How much did Chicago’s loss hurt Wisconsin?


Here’s one slant I haven’t heard on the Olympics story: Would Chicago’s bid have had a better chance if the U.S. had sent a Sconnie instead of a FIB  to Copenhagen? Seriously, I think it deserves attention, because the way it sounds, the Sconnies are just as mad about the loss as our neighbors to the South.

In an article for Biztimes titled “Chicago’s loss is America’s loss,” Steve Jagler argues the president should never have wagered his reputation on the Olympic bid.

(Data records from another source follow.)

Gene lists read by software from the paper's tables and supplementary files (Rummagene). Names were converted to human gene symbols, whatever the organism studied; row order is not kept.

Genes (11): CPS1 GOT2 DLAT NAGS ATP5MF ASL ASS1 OTC ATP5F1A NADK SLC25A16
Column: EMBR-21-e50845-s002.xlsx-Sheet1-Unnamed_4
Caption: budding yeast and human orthologues of genes indicated in the figure are provided in **Table EV1**  Table EV1  Click here for additional data file

Genes (1266): AIMP1 YOD1 RB1CC1 ATG3 WRAP53 RBBP5 MRE11 ATP5IF1 AVL9 RBKS ERCC1 ERI1 CDC7 TXNL1 EXOC7 RPS23 DUS1L PARK7 RNF14 RNASEH2B HIRA NRDE2 LENG8 UBE2J2 OPLAH POLR2I IDE GET1 SDHD OAT WDR1 DDX11 RAD50 METTL1 EME1 RGP1 SETD4 SEM1 VPS36 MSRA CYB5R5 RPS19 ETFB PAN3 RPS15 RRP12 RPL15 DLAT ATP5PD DHODH RPS12 NBR1 ATG7 RPS18 NIF3L1 TFEC UBE2K PELO TUBGCP4 TTC39B AFG3L2 SRM RCHY1 RACK1 TYW1 PXMP2 TRIP11 RPL32 RPL37A ATG14 IMPACT ALG14 PSMD12 SLC35E1 RABAC1 NUP35 SERGEF C22orf39 RPL36 TGS1 DNAJC11 NAA30 IPO9 DHRS3 TBC1D20 UBE2I HASPIN MINPP1 EEF1AKMT2 VPS35 RTN4IP1 REXO1 HLTF RAD17 GPAT3 SAMD4B CZIB MAF1 TACO1 GLO1 RNF126 TBCA PCID2 MEIKIN PPTC7 ZNF598 PISD USP7 ARHGAP1 SLX9 PAICS ASCC3 TOMM70 ROGDI SUPV3L1 LCMT1 LSM1 POMT1 AHCY PSMC5 DBNL PIPOX ZFC3H1 UMPS ZCCHC7 IPO4 SNF8 QNG1 TYW2 PEMT ALG6 IFRD1 CNOT4 GALT SLC35B4 XRCC6 MED1 ZMPSTE24 CFDP1 MAD2L2 CD2BP2 ALG12 AMT XPA KIFC1 PNKD RECQL4 COPS5 RPS24 PNKP COA1 ESS2 COPS4 RIF1 TRMT1 CWF19L1 SNX8 NAXD DCAF7 G3BP1 HIBCH NOP16 ALAD PPM1L GFER PHGDH NFYA PCMT1 H4C1 RPL41 NFYB CTSA RAD1 WDR59 CRISPLD2 UBE2N MGLL TMEM165 MDC1 NALCN POLD4 BOLA1 MECR VBP1 HSPA14 BAG1 DCPH1 RPS16 STIP1 MSH6 INO80C MUTYH UCKL1 ARMH3 NUDT8 ELP1 RPL10A COQ6 OPA3 ATOX1 MON2 THUMPD1 ATP5ME MPV17 NGRN RPS15A DNLZ RPS17 PDHX NDUFV2 PUS7L MSTO1 ALDH4A1 TERF2IP SENP8 SETD6 HMBS DHX29 EIF2A SARAF RPS25 TIMM13 AASS ACP1 UQCC3 SETX SLC66A1 PNP PSMG3 H6PD SRRM1 CARNMT1 NFX1 NOLC1 CBS RPS6 COPS2 ARFGAP1 IAH1 HM13 MED10 NEK10 NBN ERCC6 HDDC2 RABGEF1 LSG1 PIGG GLRX5 SCAP SRXN1 ABCB10 SOD1 ATP5MF TKFC C19orf53 TMEM223 CHAF1A PBDC1 MTFMT POMT2 RPL19 CMBL SDHAF1 ALKBH8 CCDC47 PEX14 TSTD1 RPS27A EDEM1 SRRM2 MND1 RAD51D TCF25 FZR1 HDLBP LONP1 SLC35F5 ADHFE1 UBE2G2 OGFOD1 SRSF2 RPL17 PUS1 COA5 SQOR ALG5 SLC35F6 PEX10 WDR82 ASTE1 SETD2 SLC25A32 RRP8 SFR1 DNAJC8 CDCA8 CENPC SMG6 SET PFDN6 SOD2 DOHH MOSPD2 COQ3 MIPEP EDF1 TGFBRAP1 TMED2 PUM3 GCLM SLC25A21 GRHPR RPL23 PRC1 NCOR1 RTF1 MSH3 FAAH WDHD1 DNMT1 OTC AHCTF1 SEH1L PINX1 UQCRH ACLY RRP7A COA7 MAIP1 ERG28 PPOX ATP5PB ETFA REX1BD NFU1 WDR4 DNAJC7 MED31 LAP3 RAD54L VPS29 PGM3 EIF2B1 PIN1 TREH BECN1 TRMT61A PEX1 FANCM UGP2 RBBP8 ATG9A SETD3 ALDH5A1 UBA52 VPS18 CACTIN DSCC1 LIPT2 RPS28 RNF40 OCRL RBMX2 COX18 TATDN1 ZC3H15 ASNSD1 IPO13 MMS19 DLST NPRL2 NAGS SMARCB1 RPL38 NDOR1 CPS1 WBP4 NAA40 N4BP2 EIF3E UQCRFS1 ALG3 TBC1D13 SLX4 TMCO4 TIMELESS SLC25A42 RPL13A ZNF277 PSMF1 SMPD2 PA2G4 SLC30A1 PPIL2 IPPK TGDS DPH5 RAD54B PDCD5 GALE CLINT1 RBM8A SLC25A3 SUB1 SGO1 URI1 PNPO POLE3 COPE SLC25A19 NOP53 GMPPA MRM2 MYG1 ASCC1 PDCD6IP ZC3HC1 ALLC SDHAF2 XRCC2 ERCC4 MAD2L1 XPO5 SCYL2 MRRF RER1 CCDC82 ZNHIT1 ATOSA TRMT11 BLTP2 LSM8 PTRH2 APIP MED20 LIPT1 SLC33A1 ERGIC2 MAD1L1 USP5 ATAD5 FBXO9 ETFDH JAZF1 WAPL MEAF6 RPL12 GALK2 DRG1 WRNIP1 ACTR5 COQ5 NAA50 ABTB1 CNOT9 USP6NL DTL DHDH TMBIM4 ATP13A1 CHTF8 FHIT RNF170 TP53BP1 TTR ELP5 DUSP12 MTHFD1 AHSA1 DCPS IK ASPG CKAP5 RPL8 USP8 ISY1 GAMT BIN3 TIPIN SF3B2 TRMT44 REXO4 REV3L RPS8 NOL12 CCDC174 ATM SFT2D3 HGH1 MTO1 LTA4H MAPK7 USP14 NCS1 UBTF EDC4 NOA1 NUCLEOLIN ALG8 ROMO1 WDR26 NIT1 MED13 GART HID1 UBR7 SND1 NACA DPH2 RPL24 CDA PPIL4 TBC1D16 SH3YL1 ACP6 WDR43 OSGEPL1 MPHOSPH6 LCMT2 SERF1A HEATR3 RAP1GDS1 CCDC12 TADA1 RPA3 UTP20 AADAT PFDN5 SLC35B1 ELOF1 PITHD1 MRPL58 AP2M1 AP3D1 SPCS2 SIGMAR1 CHEK2 SSU72 SEC63 IMMT SLC25A16 SWT1 REC8 TOMM22 LEO1 RPL37 RPL11 ARV1 RPS26 COX5A RAD52 PPP1R10 TOP6BL IMMP2L RPL9 MAPKAP1 CHEK1 THADA CS PSPH NFYC AKAP10 DCLRE1A DMC1 VPS39 RABEPK TTK PIKFYVE WDR44 PRCC UBXN7 STX8 SYNE4 XPOT DIS3L2 PPP1R2 MTIF2 TMED3 DCTD TTF1 URM1 CXXC1 SREBF1 LEMD3 SDHB LONRF1 GPS1 RPSA ABCF2 HACL2 NAA20 LIG1 RPS3A PHB2 TDG BOLA3 EIF4A3 CENPS SPR ALDH18A1 COX5B CWH43 TUBGCP6 TTF2 ASS1 PEX7 ATP5F1D SKIC3 BSDC1 RNPS1 CYC1 DIAPH1 CNEP1R1 DHX35 TMEM33 WHR1 RNASEH1 TEX2 VPS45 TSC2 TOLLIP ECPAS CDC73 TRNAU1AP PPP5C COX7C USB1 SHPRH FA2H METTL23 POLK ADK KIF22 UBLCP1 ELOC PPID RBPMS MLH1 PASK DYNC1H1 ACTR8 KHDC4 SSRP1 DXO CACFD1 ATP5F1C CHAF1B JMJD7 RPL7 SBDS UBA2 SMARCAD1 H2AB1 ADSL INO80B CAT NDUFA9 UCHL5 LTN1 METTL6 PRMT3 LYAR NUP50 SIL1 XRCC5 CHTF18 METAP2 ALG9 ATP5F1A TTC17 SIRT1 HECTD2 PDXP RNF10 MARCHF6 TALDO1 EIF3J NAA38 ASCC2 TRMT112 SSX2IP CTDNEP1 SLC35H1 GOT2 CNNM4 SLC25A38 SNX1 RAD18 GLMN CNOT3 TSC1 HIKESHI GPANK1 GPCPD1 OMA1 PPIH MEMO1 PPP6C DCTN2 ACTR6 PDHB CDC40 POSTN MARCHF9 SDHA RPLP2 PEX12 ATG5 NGLY1 PYM1 TXNDC17 EIF4B CHMP5 PARN CHD3 MTRR SURF1 NSUN2 RNF13 ZGRF1 ZNRF2 NUP155 ZNF622 STK16 CYSTM1 HDHD3 MAP3K4 APRT ITPA SNRNP40 ERCC5 SRP19 FIG4 OSBPL3 HEMK1 APEX2 PM20D1 WDR6 PHF3 VPS72 ZMAT2 RBM34 MPPE1 THYN1 PSMD10 ZNF593 RPL18A MIOS CHMP6 CRYM CMSS1 VAC14 VPS25 NUP188 XRN1 RAD51 NUP88 NUDT5 UQCRC2 CTU2 RMND1 PSMA4 RPUSD2 CEBPZ MTHFR UNC50 NDUFAF7 H3-3A TYW3 CNPPD1 IDH3G YJU2 SKIC8 SACM1L RBM17 MRPL33 SPOUT1 SPO11 EMC2 PCYT2 MRPL9 GCN1 WDR24 AP2S1 DNAJC21 CLNS1A RPL29 EXO5 NUDT12 DDX31 CDK5 NADK ERGIC3 PDSS1 SYVN1 NPEPPS ZCCHC9 B3GALNT2 CHMP2A LEMD2 CWC27 PAXIP1 COX17 ALKBH1 ABHD13 ERMP1 ANLN PEX13 QTRT1 TYMS OXLD1 RPL6 RPL27A CAD RNASEK NT5E PPIL1 TLCD4 SUCLG1 PPP1R16A TMEM201 PSMD4 BRAP PDE12 GPATCH4 ATPAF2 CLN3 PGLS IBTK NAT10 PPWD1 SUCO GET3 DNPEP RPL30 PCSK9 MRM1 ELP3 SH3GL1 CABIN1 BUD23 U2SURP GRTP1 CCDC124 SORD ABAT HEMK2 CYB5R4 SLC25A26 SLC35C1 SDE2 TMEM64 XPR1 ATP23 CUL3 TRAPPC10 ATG12 SDHC USP45 ICMT RIC1 BSCL2 ADCK5 DNAJC1 UNG VTA1 UBN1 ATG10 DNMBP CTU1 DELE1 REC114 SNRPD3 PEX19 FEN1 DTD1 PSMD5 TRIP4 TMEM70 ASH2L DPH7 UQCR10 CDK11B PHF12 ABCB6 SWI5 NDUFV1 RNASEH2A MICOS10 GDA ENOPH1 SAP30BP ADCK2 AQR GFM2 SAE1 MPC1 MSH2 EMC1 PNN PDXK OLA1 PSMC3IP SLMAP COA4 AASDH CAPZB DENND11 GNL2 THOC3 TUBGCP5 BTF3 PTGES3 MOCS3 DDX52 WBP11 KRI1 PIK3C3 FAU SURF4 PSMG4 ELL GUF1 RPL21 LENG1 UBE4B GTPBP3 ATPAF1 ASL AANAT VPS11 KMT2E TSNAX METTL18 UPF1 TSG101 PATL1 RTF2 RPL18 SLC25A1 PTPA METTL4 PHB1 PAN2 SAP18 RSL1D1 UROD N4BP2L2 D2HGDH XYLB EIF2S3 CRYZ UBE3B EXO1 LTV1 ELP4 KDM1B YIPF6 THOC7 PRKCSH RPL5 EMC7 NSUN5 PDCD2 TRRAP DPH6 UVRAG PGAP1 NCKIPSD HBS1L EMC3 YME1L1 NUP93 DBR1 RPS9 PLPBP THOC5 IGHMBP2 SKIC2 RPAP2 TEX261 BRD8 POLG ISCU GID8 MKLN1 PAQR3 TXNDC9 EFL1 C1D ZSWIM7 RBSN ZC3H14 UQCC1 RAB7A RPS10 SGF29 DUS4L GEMIN2 RPL27 ACSF3 DICER1 DUS2 AFG1L PARL RWDD1 MTHFS TPP2 RPL4 METTL16 MRPL1 ASPSCR1 SRP14 YJU2B DUS3L DPH3 ATIC SC5D ATG101 TMEM115 REV1 XPC ASMTL BLCAP NUFIP1 NTHL1 EEF2 ZNRD2 COQ9 EDC3 NUP42 DENR HENMT1 FAHD1 ABCF3 HCCS MRI1 MDP1 DDX6 PMS2 MEI4 IGF2R BUD31 C1orf35 FIS1 ADI1 PEX3 FBH1 TIMM21 DNPH1 MED18 BCS1L TRUB1 METTL21C SELENOO ACOT13 GET4 RPL28 IST1 SSB XRCC3 GOSR1 SUPT6H GCLC CIAPIN1 JMJD4 METAP1 FLCN PFDN2 CHMP7 AAR2 UPF2 DDB1 UCHL3 EIF3D PFDN1 CENPX KTI12 GPD2 IDNK SRD5A1 TRMT5 IPO11 KIF5B ENDOV GPATCH1 RPS5 RNASEH2C WDR48 CHMP3 RPLP1 MIX23 POR FDPS ZUP1 MRPL49 ATRIP DGAT1 ELP2 SLC8B1 CTNNBL1 MAN2C1 BUB3 NFS1 VPS28 PPP4C ATE1 RIDA MED27 TRIT1 VPS41 PTRH1 ALYREF PUDP TRMT13 PFDN4 DAPP1 TRDMT1 PPIE DGLUCY GCNA NDUFAF1 MTRFR DNAJC24 VPS16 HSCB NUS1 VEZT PPM1G CCS EMC6 DARS2 WDR83 XPNPEP3 INPP5J GANAB DHX57 DRG2 SRFBP1 ARMC8 OXA1L IDH3A FAM32A RPS11 PLAA AURKAIP1 UBXN1 TMF1 TASP1 MUS81 ANKZF1 MDH2 ZNHIT3 CCDC86 STX16 REXO2 CTR9 PAF1 MTOR DCAF6 PPME1 RABIF XRCC4 STOML2 TRIP12 SLC12A9 AUP1 ARF6 TDP1 UBE2G1 NUP37 MTG1 RPL35A PUS3 TMEM205 ABCF1 IWS1 SUCLA2 C9orf78 VPS8 GATA6 TRAPPC8 UBE2M APTX TP53RK DPH1 WSCD1 NIT2 FAN1 POMP TERT TOMM6 MRTO4 PBLD RPL34 PPHLN1 MCTS1 DNAJC9 CNOT11 USP10 CNOT2 TRMT6 CSNK2B ADRM1 ARIH1 LMBRD2 COQ7 GPX7 TIGAR TPRKB RNF145 CLUH CHMP1B SARS2 AMD1 SRR MTAP SAMTOR LCLAT1 FDXACB1 MRGBP MAN1B1 UQCRQ GID4 EIF3H STAMBP FRG1 ATAD1 COX16 PBRM1 PDPK1 SPTY2D1 ATG13 NAT9 TSN AGMAT PSMD9 COMT CCNC NAA35 UBA5 LNPK ATXN7L3 BCCIP NEMF CLSPN RPS14 C6orf136 PI4KA UBAC2 NUDC RNF8 GSS ZNFX1 LAMTOR2 ATR MTX1 COX19 SEC61B PEX6 PRMT5 TADA3 CLPB WDR89 POLR1H
Column: EMBR-21-e50845-s004.xlsx-Table_S1-Unnamed_4
Caption: normalised colony sizes of cells grown on EMM supplemented with arginine (EMM + R; **Dataset EV1**)  Dataset EV1  Click here for additional data file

Nevertheless, unlike other critics of the president’s decision, Jagler argues that the bid was actually worth his time, but that because he acted, the loss was that much more painful. He emphasizes the importance by listing a number of community leaders in Milwaukee who voiced enthusiasm for the economic opportunities the games could have brought the surrounding area, including major infrastructure improvements, such as high-speed rail. Scott Walker was especially pumped because the head of the Chicago Olympic effort was a native of Wauwatosa.

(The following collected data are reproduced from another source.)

Paper: PMC11486641
Source: Rummagene, which extracts columns of genes from supplementary tables. Genes are given as human symbols even where the study used another organism, and not in the table's order.

Column: Table1.docx-0-Marker
Genes (9): IL17A, LAMP1, CCR7, BCL2, TNF, CD8A, IL2, IL13, CD4
Paper: PMC13705943
Source: Rummagene, which extracts columns of genes from supplementary tables. Genes are given as human symbols even where the study used another organism, and not in the table's order.

Column: v1.xml-Table_1-Code; v1.xml-Table_3-Code
Genes (11): C2, C3, C4A, C5, C6, C7, C9, CD80, ENPP3, NDUFA2, PLEKHM1
Paper: PMC4270780
Gene lists read by software from the paper's tables and supplementary files (Rummagene). Names were converted to human gene symbols, whatever the organism studied; row order is not kept.

Column: ppat.1004566.s009.docx-0-TABLE_S1
Caption: high throughput qPCR assay encompassing a cross-section of genes identified in the genomic analysis (**S1 Table**)  Primer sequences and probes used for the high throughput qPCR analysis. (DOCX)  Click here for additional data file
Genes (82): ADAR, GCLC, IFITM3, IFNL2, NQO1, CXCL10, MAP3K14, IDO1, OASL, FCGR2A, IFITM1, IFITM2, TANK, DDIT4, IFI16, TNFSF10, CCL3L1, RSAD2, TAP1, MAVS, SOCS3, IRF3, IKBKE, IFNL1, RELA, CCL3, KEAP1, STAT1, TLR8, MRC1, TRAF3, CASP1, IFI6, GCLM, SQSTM1, TLR7, B2M, TRAF6, ISG15, BIRC3, TICAM1, IFIH1, SOCS1, PMAIP1, IFNA2, IL6, NFKB1, RIGI, IL1B, NFE2L2, APOBEC3A, IRF1, IFNLR1, CD209, IRF9, OAS3, IFNAR1, FCGR1A, RIPK1, MX2, CXCL8, IL10, XBP1, GAPDH, CASP4, IFIT2, TNFAIP6, MX1, IFNAR2, TNF, IKBKB, ACTB, IFNB1, TLR3, XAF1, SERPING1, IFIT1, SOD2, DDX41, C1R, CHUK, IL1A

Yes, it hurts. What’s especially distressing is how big a role the games could have played in pushing the anti-mass transit curmudgeons to accept a nominal tax increase (if that) for an extremely worthwhile investment in the future. It’s likely that the feds will approve money for high-speed rail, but the Olympic games would have abruptly replaced confidence in an eventual project with certainty in a regional and even national priority.

However, Jagler, like many others who are pushing this meme, doesn’t explain why Obama’s trip to Europe hurt America. Sure the talk radio hosts loved the story, and plenty of partisans will find eagerly jump on the story as a reason to criticize the president, but I’m relatively confident the vast majority of Americans saw what I saw: we tried, but Brazil is sexier than Chicago.

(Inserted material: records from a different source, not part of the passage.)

Source: Rummagene, which extracts columns of genes from supplementary tables. Genes are given as human symbols even where the study used another organism, and not in the table's order.

Genes (9): CRK HDAC2 HPRT1 KNDC1 NEFL NRP2 PTF1A PTK7 TOP2B
Column: ijms-21-04867.nxml--Gene
Caption: associated biological processes and strongest relevance to neural differentiation and development is given in **Table 2**  Highest number of associated biological process and strongest relevance to neural differentiation and developmentCRKKNDC1BIPPTK7HDAC2NFLNRP2CK5P2HPRTPACACADH2RASHTOP2B

Paper: PMC7402296
Source: Rummagene, which extracts columns of genes from supplementary tables. Genes are given as human symbols even where the study used another organism, and not in the table's order.

Genes (20): HSD3B1, UGT2B15, HDAC5, CNDP1, HSD3B2, FN1, MCCC2, TYR, UGT2B17, UGT1A1, ACSM2B, SC5D, HDAC1, TPH1, MLPH, CYP11B2, DLD, TPO, AOC2, PCCA
Column: 13054_2013_Article_2899.pdf-3-Unnamed_0

Genes (17): UGT2B11, AMD1, CYP11B1, QDPR, CCN2, SGK1, COMT, SLC5A6, HMGCS2, LDHB, PRMT3, HDAC2, ACSM6, UGT1A7, AGTR1, TH, TNF
Column: 13054_2013_Article_2899.pdf-3-Unnamed_1

Genes (15): SLC16A1, HDAC9, ADM, DHPS, CYP11A1, LDHAL6A, UGT2B28, CYP11B1, PCBD1, ACACA, BTD, UGT1A9, PRKD1, UGT1A5, HDAC4
Column: 13054_2013_Article_2899.pdf-3-Unnamed_2

Genes (7): HDAC3, UGT1A3, MCCC1, ACSM2A, UGT1A10, DHCR7, SHBG
Column: 13054_2013_Article_2899.pdf-3-Unnamed_3

Genes (19): ACSM2B, AOC2, DLD, MLPH, SC5D, QDPR, CNDP1, HSD3B1, COMT, AGTR1, CCN2, UGT1A1, CYP11B1, UGT1A7, HDAC2, PCCA, TYR, TPO, HDAC1
Column: 13054_2013_Article_2899.nxml--HMDB_enzyme_-_gene_symbol
Caption: threshold to obtain the determinant metabolites [18]. Then we used the HMDB to identify 1**2**  Summary of Eigen-metabolome: metabolites related to severe burnABP1TDHSHBGUGT1A6MCCC1DHCR7ACSM2A

Genes (18): SLC5A6, TNF, UGT2B11, LDHB, PRMT3, UGT2B7, AMD1, SGK1, PTGER4, CYP21A2, NR3C1, ACSM6, UGT1A4, HMGCS2, HLCS, SPR, ACSM4, TH
Column: 13054_2013_Article_2899.nxml--Unnamed_2
Caption: threshold to obtain the determinant metabolites [18]. Then we used the HMDB to identify 1**2**  Summary of Eigen-metabolome: metabolites related to severe burnABP1TDHSHBGUGT1A6MCCC1DHCR7ACSM2A

Genes (18): PPARG, NR3C1, PC, LDHAL6B, UGT2A3, SCP2, ACACB, UGT2B4, CASP3, ACSM1, UGT2A1, CYP11B2, NOS3, NOS1, AOC3, NR3C2, AKR1D1, EGFR
Column: 13054_2013_Article_2899.nxml--Unnamed_3
Caption: threshold to obtain the determinant metabolites [18]. Then we used the HMDB to identify 1**2**  Summary of Eigen-metabolome: metabolites related to severe burnABP1TDHSHBGUGT1A6MCCC1DHCR7ACSM2A

Genes (16): DHFR, SMS, LDHC, BTD, SLC16A1, ADM, ACSM3, DHCR24, PCCB, PRKD1, ACSM5, UGT2B28, UGT1A9, NPPB, NR3C2, UGT2B10
Column: 13054_2013_Article_2899.nxml--Unnamed_4
Caption: threshold to obtain the determinant metabolites [18]. Then we used the HMDB to identify 1**2**  Summary of Eigen-metabolome: metabolites related to severe burnABP1TDHSHBGUGT1A6MCCC1DHCR7ACSM2A

Genes (12): ACACA, HDAC4, UGT1A3, DHPS, PCBD1, HDAC9, CYP11A1, UGT1A5, CYP11B1, UGT1A10, HDAC3, LDHAL6A
Column: 13054_2013_Article_2899.nxml--Unnamed_5
Caption: threshold to obtain the determinant metabolites [18]. Then we used the HMDB to identify 1**2**  Summary of Eigen-metabolome: metabolites related to severe burnABP1TDHSHBGUGT1A6MCCC1DHCR7ACSM2A

Genes (5): MCCC1, SHBG, DHCR7, ACSM2A, UGT1A6
Column: 13054_2013_Article_2899.nxml--Unnamed_6
Caption: threshold to obtain the determinant metabolites [18]. Then we used the HMDB to identify 1**2**  Summary of Eigen-metabolome: metabolites related to severe burnABP1TDHSHBGUGT1A6MCCC1DHCR7ACSM2A

Paper: PMC4220088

The decision wasn’t a stinging rebuke to Chicago – it was just as likely a ringing endorsement of Rio. Would you have voted for Chi-town if you were a delegate from Finland? There are plenty of practical considerations that go into planning the Olympics – but all the nominees satisfied basic concerns about space, infrastructure etc. Once that’s determined, it comes down to a vote of a bunch of old guys, voting with their gut.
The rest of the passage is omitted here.